Ах да, конечно же. Уроки литературы. В человеке все должно быть красиво, особенно если этот человек – учитель. А на нем все было мято, все пахло больничной кладовой. Лицо небритое, на ботинках ссохшаяся глина Комсомольского озера. Чтобы больше не компрометировать их своим видом, он поднялся со скамейки, пошел на площадку, расположенную за зданием вокзала, откуда уходили во все направления автобусы, и стал прикидывать, как бы побыстрее добраться домой. Тот юношеский голос – он ведь неспроста окликнул его. Там, видно, что-то случилось. Может, даже что-то страшное. Когда ученик зовет учителя – это не значит, что только он один его и зовет, – как правило, тем голосом зовут все ученики, и ему нужно было спешить, потому что, так или иначе, а сегодня они были для него единственными близкими людьми в этом мире.
Ехать было не на чем. Первый автобус, который мог бы довезти его до поворота, откуда было всего два километра, шел только в пять сорок. Правда, у здания вокзала дремали две новенькие «Волги», уютно светили два зеленых огонька, но шоферы в этих машинах спали, сидя за рулем, и даже не отзывались, когда пассажиры стучали им в окошко. Спрос на такси здесь был огромен, шоферы были в основном народ состоятельный. Вышли на линию, потому что смена, а так сон под самое утро был им дороже любых денег.
Хория нервничал, он хотел поскорее вернуться и в конце концов растормошил одного из таксистов.
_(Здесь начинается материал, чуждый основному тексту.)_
Methylcorrinoid (cpd12809) in ModelSEED biochemistry

formula C20H4CoN4R21, charge 2, mass 306.0; SMILES */C1=C2/N=C(/C(*)=C3\[NH+]=C(/C(*)=C4\[N]([Co+][CH3])C(*)(C(*)(*)C4(*)*)C4(*)N=C1C(*)(*)C4(*)*)C(*)(*)C3(*)*)C(*)(*)C2(*)*

Synonyms: Corrinoid protein Co2+-CH3; Methyl-Co(III) corrinoid protein; Methylcorrinoid protein

KEGG C06020

Formed in:
- H+ + 5-Methyltetrahydrofolate + Corrinoid <=> Tetrahydrofolate + Methylcorrinoid (rxn06149, EC 2.1.1.-, 2.1.1.258)
- Acetyl-CoA + Corrinoid <=> CO2 + Methylcorrinoid (rxn06847, EC 1.2.99.2)
- Acetyl-CoA + 2 H+ + Corrinoid <=> CoA + CO + Methylcorrinoid (rxn12080, EC 2.3.1.169)
- H+ + Methanol + Corrinoid <=> H2O + Methylcorrinoid (rxn39460)
- MTTL + Corrinoid <=> H2S + Methylcorrinoid (rxn39963)
- H+ + Methanamine + Corrinoid <=> NH3 + Methylcorrinoid (rxn39968)
- H+ + (CH3)2NH + Corrinoid <=> Methanamine + Methylcorrinoid (rxn39969)
- H+ + (CH3)3N + Corrinoid <=> (CH3)2NH + Methylcorrinoid (rxn39970)
- H+ + Corrinoid + artilacer <=> (CH3)3N + Methylcorrinoid (rxn39971)
Consumed in:
- CoA + CO2 + H+ + 2 e- + Methylcorrinoid <=> H2O + Acetyl-CoA + Corrinoid (rxn16164, EC 1.2.7.4, 1.2.99.2)
- CoA + CO2 + H+ + Reducedferredoxin + Methylcorrinoid <=> H2O + Acetyl-CoA + Oxidizedferredoxin + Corrinoid (rxn39948)
- CoM + Methylcorrinoid <=> H+ + Methyl CoM + Corrinoid (rxn39962)
- Methylcorrinoid + tetrahydrosarcinapterin <=> H+ + Corrinoid + 5-Methyl-H4SPT (rxn40200)
MapMan schematic representation of isoprenoid metabolic pathways in leaves of healthy (H) and flavescence dorée-infected (FD) vines cv
Flavescence Dorée-Derived Leaf Yellowing in Grapevine (Vitis vinifera L.) Is Associated to a General Repression of Isoprenoid Biosynthetic Pathways. António Teixeira, et al. Front Plant Sci. 2020;11:896. PMC7311760, F5

MapMan schematic representation of isoprenoid metabolic pathways in leaves of healthy (H) and flavescence dorée-infected (FD) vines cv. ‘Loureiro’. Simplified representation of metabolite biosynthesis steps and expression of key genes of the following pathways: MVA pathway in the cytosol or the methylerythritol 4-phosphate (MEP) pathway in plastids responsible for the synthesis of isoprenoid precursors isopentenyl diphosphate (IPP) and dimethylallyl diphosphate (DMAPP) and the expression of terpenoids backbone biosynthetic pathway genes VvIPPI, VvSPS3, VvGGR and VvGGPS; carotenoids biosynthetic pathway metabolites and the expression of VvPSY, VvPSD1, VvCrtISO, VvLBCY2, VvLECY1, VvBCH1, VvVDE, VvZEP1 and VvNCED1 genes; ubiquinone and other terpenoid-quinone biosynthetic pathway metabolites and the expression of VvHGGT, VvVTE1, VvVTE3 and VvVTE4 genes; porphyrin and chlorophyll biosynthetic pathway and the expression of VvCHLG, VvCAO and VvNYC genes. Metabolites content (circles) and transcript expression (squares) variation between healthy (H) and infected (FD) grapevines are represented by a colored scale: red—up regulated, blue—down regulated in both developmental stages (green and mature) from left to right, respectively. Grey squares represent a gene with no detected expression in that developmental stage or condition. Dashed arrows indicate multiple metabolic steps. Significant differences between FD-infected and respective controls are shown in and .

Possible Homo sapiens genes, matched automatically to the figure's text: GGPS1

Здоровенный детина сквозь глубокую дрему огрызнулся сердито: дескать, куда лезешь, занято. Тогда Хория спросил, почему же он не выключит зеленую лампочку. Ведь горит она, а если горит, то, стало быть, машина свободна. Шофер открыл один глаз и сказал, сожалеючи глядя на учителя:
– Горит, да не про вас горит, дорогой товарищ…
Было около четырех. Прождать еще час с лишним у него уже не было сил, и он поплелся пешком по шоссе, решив, что даже если придется идти часок, то потом так или иначе догонит какая-нибудь попутная машина, а прогуляться на рассвете все-таки лучше, чем торчать возле здания вокзала. Вон Амосов пишет, что у человека не может быть здоровое сердце, если он не пройдет пешочком семь-восемь километров в день. То же самое и японцы утверждают. И он пошел, и шел долго в темноте по обочине. Луна изредка выглядывала из-за туч, высвечивая на одно короткое мгновение стосковавшиеся за зиму поля, словно для того, чтобы он мог сообразить, куда и как идти, и тут же снова набегали тучи, и опять бесконечно долго приходилось шаркать в темноте по сухому асфальту.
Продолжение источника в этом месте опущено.